A brief chuckle. "I half expect Mister Xiao-Long to start breathing fire out of his sleep. Truly, such wonders so great that they must be kept secret, no?"
Ozpin met Ulysses's heavy stare with his own. "Secrecy exists for a reason, after all."
"As the reasons themselves are secret. I will be seeing to my students now. Good day, Ozpin."
If there was one thing that bonded Raven and Qrow as twins, it was that they could share the same exact thoughts at times. And on this night, out in the rugged, Grimm-infested wilderness miles away from Beacon Academy, surrounded by inept teammates and moronic team leaders, they both stared into the abyss with the exact same thought in mind:
'Fuck this class.'
Make no mistake about it, Raven and Qrow were bonafide bandits. They were born into banditry, they were raised into banditry, and they lived off of banditry until they were sent to Beacon Academy to covertly subvert the biggest threat to their marauding ways. While their upbringing gave them a superior edge in many of the aspects that constituted the life of a Huntsman, truth be told, the Branwen twins were far from the best. Heck, they were a step below the average Huntsman.
Perhaps it was their pride that made them so bitter tonight. Surely, it was not the fact that they had been left to fend for themselves out here in the wilderness for three days now with nary a single hint of help from Professor Ulysses. Concretely, it was not because they had just suffered the worst food poisoning ever from a botched attempt at roasted wildlife. Most definitely, it was not because all their outdoor equipment—tent, portable cooking spit, spare clothes, beddings—were lost in the raging rapids when they were ambushed by an unexpected pack of Grimm. And their sourness was obviously not borne from the fact that they were wet, cold, smelly, itchy, and hungry.

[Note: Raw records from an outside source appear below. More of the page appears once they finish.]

Kluyvera_ascorbata_ATCC_33433 (opencobra/cobratoolbox): Pyrimidine synthesis
Organism: Kluyvera ascorbata ATCC 33433
24 reactions and 20 genes.

1. Carbamoyl-Phosphate Synthase (Glutamine-Hydrolysing), EC 6.3.5.5
   2 ATP + L-glutamine + Water + Bicarbonate → 2 ADP + Carbamoyl phosphate + L-glutamate(1-) + 2 proton + hydrogenphosphate  (cytosol)
   Genes: g.241367.CDS.1636 or g.241367.CDS.4053

2. aspartate carbamoyltransferase, EC 2.1.3.2
   L-aspartate(1-) + Carbamoyl phosphate → N-Carbamoyl-L-aspartate + proton + hydrogenphosphate  (cytosol)
   Genes: g.241367.CDS.1957 or g.241367.CDS.1072

3. Dihydroorotase, EC 3.5.2.3
   (S)-dihydroorotate + Water ⇌ N-Carbamoyl-L-aspartate + proton  (cytosol)
   Genes: g.241367.CDS.4209

4. CTP Synthase (Glutamine), EC 6.3.4.2
   ATP + L-glutamine + Water + UTP → ADP + CTP + L-glutamate(1-) + 2 proton + hydrogenphosphate  (cytosol)
   Genes: (g.241367.CDS.1636 or g.241367.CDS.4053) or g.241367.CDS.323

5. dihydoorotic acid dehydrogenase (quinone8)
   (S)-dihydroorotate + Ubiquinone-8 → Orotate + Ubiquinol-8  (cytosol)
   Genes: g.241367.CDS.1076

6. Orotidine-5-phosphate pyrophosphate phosphoribosyltransferase
   Orotate + 5-Phospho-alpha-D-ribose 1-diphosphate → Orotidine 5-phosphate + Diphosphate  (cytosol)
   Genes: g.241367.CDS.3004 or g.241367.CDS.1218

7. Orotidine-5-Phosphate Decarboxylase, EC 4.1.1.23
   proton + Orotidine 5-phosphate → carbon dioxide + UMP  (cytosol)
   Genes: g.241367.CDS.3211

8. dihydroorotic acid (menaquinone-8)
   (S)-dihydroorotate + Menaquinone 8 → Menaquinol 8 + Orotate  (cytosol)
   Genes: g.241367.CDS.1076

9. thymidine kinase GTPThymidine
   GTP + Thymidine → dTMP + GDP + proton  (cytosol)

10. Uridine Kinase (ATP:Uridine), EC 2.7.1.213, 2.7.1.48
   ATP + Uridine → ADP + proton + UMP  (cytosol)
   Genes: g.241367.CDS.1094

11. cytidine kinase (dCTP:Cytidine)
   Cytidine + dCTP → CMP + dCDP + proton  (cytosol)
   Genes: g.241367.CDS.1094

12. cytidine kinase (dUTP:Cytidine)
   Cytidine + dUTP → CMP + dUDP + proton  (cytosol)
   Genes: g.241367.CDS.1094

13. cytidine kinase (dATP:Cytidine)
   Cytidine + dATP → CMP + dADP + proton  (cytosol)
   Genes: g.241367.CDS.1094

14. cytidine kinase (dGTP:Cytidine)
   Cytidine + dGTP → CMP + dGDP + proton  (cytosol)
   Genes: g.241367.CDS.1094

15. cytidine kinase (dTTP:Cytidine)
   Cytidine + dTTP → CMP + dTDP + proton  (cytosol)
   Genes: g.241367.CDS.1094

16. uridine kinase (GTP:Uridine), EC 2.7.1.48
   GTP + Uridine → GDP + proton + UMP  (cytosol)
   Genes: g.241367.CDS.1094

17. Urik3, EC 2.7.1.48
   ITP(3-) + Uridine → proton + IDP(3-) + UMP  (cytosol)
   Genes: g.241367.CDS.1094

18. uridine kinase (UTP:Uridine)
   Uridine + UTP → proton + UDP + UMP  (cytosol)
   Genes: g.241367.CDS.1094

19. uridine kinase (dCTP:Uridine)
   dCTP + Uridine → dCDP + proton + UMP  (cytosol)
   Genes: g.241367.CDS.1094

20. uridine kinase (dUTP:Uridine)
   dUTP + Uridine → dUDP + proton + UMP  (cytosol)
   Genes: g.241367.CDS.1094

21. uridine kinase (dATP:Uridine)
   dATP + Uridine → dADP + proton + UMP  (cytosol)
   Genes: g.241367.CDS.1094

22. uridine kinase (dGTP:Uridine)
   dGTP + Uridine → dGDP + proton + UMP  (cytosol)
   Genes: g.241367.CDS.1094

23. uridine kinase (dTTP:Uridine)
   dTTP + Uridine → dTDP + proton + UMP  (cytosol)
   Genes: g.241367.CDS.1094

24. yUMP synthetase
   alpha-D-Ribose 5-phosphate + uracil ⇌ Water + Pseudouridine 5-phosphate  (cytosol)
   Genes: (g.241367.CDS.655 and g.241367.CDS.1855) or (g.241367.CDS.1613 and g.241367.CDS.3251 and g.241367.CDS.2815 and g.241367.CDS.2418 and g.241367.CDS.1335 and (g.241367.CDS.2230 or g.241367.CDS.3855))

Genes: g.241367.CDS.1957, g.241367.CDS.1072, g.241367.CDS.1636, g.241367.CDS.4053, g.241367.CDS.323, g.241367.CDS.1076, g.241367.CDS.4209, g.241367.CDS.3211, g.241367.CDS.3004, g.241367.CDS.1218, g.241367.CDS.1094, g.241367.CDS.655, g.241367.CDS.1855, g.241367.CDS.1613, g.241367.CDS.3251, g.241367.CDS.2815, g.241367.CDS.2418, g.241367.CDS.1335, g.241367.CDS.2230, g.241367.CDS.3855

At least everyone else was having it just as bad, if not worse.
Raven and Qrow sat numbly next to each other on the log before the campfire that had kept everyone else warm and at least hopeful. Their natural instinct by then would have been shaking down the nearest person for sustenance—and an excuse to vent out their frustrations. Alas, their cover forced them to squeeze amongst these dumb idiots who thought they knew survival.
Well, neither did the two of them. But they would never admit that, no.
Except to Professor Ulysses, though. Then again, Raven had a strong feeling that the mysterious survivalist knew far more than he let on. That and the fact that he could get so annoyingly cryptic with certain topics. Like nations and couriers.
She could have easily shrugged it off as some kind of vague inside joke among the staff but her gut screamed otherwise. First, Headmaster Ozpin. Now, Professor Ulysses. Beacon Academy sure had its fair share of secrets that shook her to her core by the simple fact that they were so closely guarded and very, very unnervingly abstruse.
Raven could remember the time she caught Ozpin staring at her from behind his mug. He saw right through her, she was sure of it! As far as she knew, neither she nor her dumb brother had given away so much as a hint of who they truly were. Yet, she was damn certain that Ozpin knew. Then there was that scrutinizing eye that Ulysses flashed her shortly after their introductory lectures on survival last week.
Ugh. Two men eying her like a piece of meat. Not exactly disgusting but still downright fucking creepy.
"Ugh, I hate this..."
Raven and Qrow craned their heads, and their dead stares, to Summer. Out of all the things their squeak box of a team leader would say, they never expected her to express such tired pessimism. Probably because this was the first time that they ever heard her say something like this.
"Eh, it ain't that bad, Sum."
The Branwen twins turned their necks to Taiyang who tried his hardest to keep that weakening smile plastered over his face. That and he was still green from vomiting whatever food he had left in his stomach after ingesting the wrong type of bugs earlier in the day.
"Are you sure that's edible?"
Team STRQ shifted in their seats to stare at Gretchen Rainart holding up a poorly sharpened stick upon which was impaled the charred carcass of...what used to be a squirrel. Or at least it looked like a squirrel. Ferret?
"Don't be picky. Better this than nothing at all."
Raven and Qrow collectively rolled their eyes at Glynda Goodwitch's rebuke. Gods, what a bullheaded try-hard. Annoying stuck-up bitch that she was, miss goody four-eyes had a point. There was nothing else left in the way of food and Professor Ulysses, wherever he was right now, had been as helpful as a tape recorder.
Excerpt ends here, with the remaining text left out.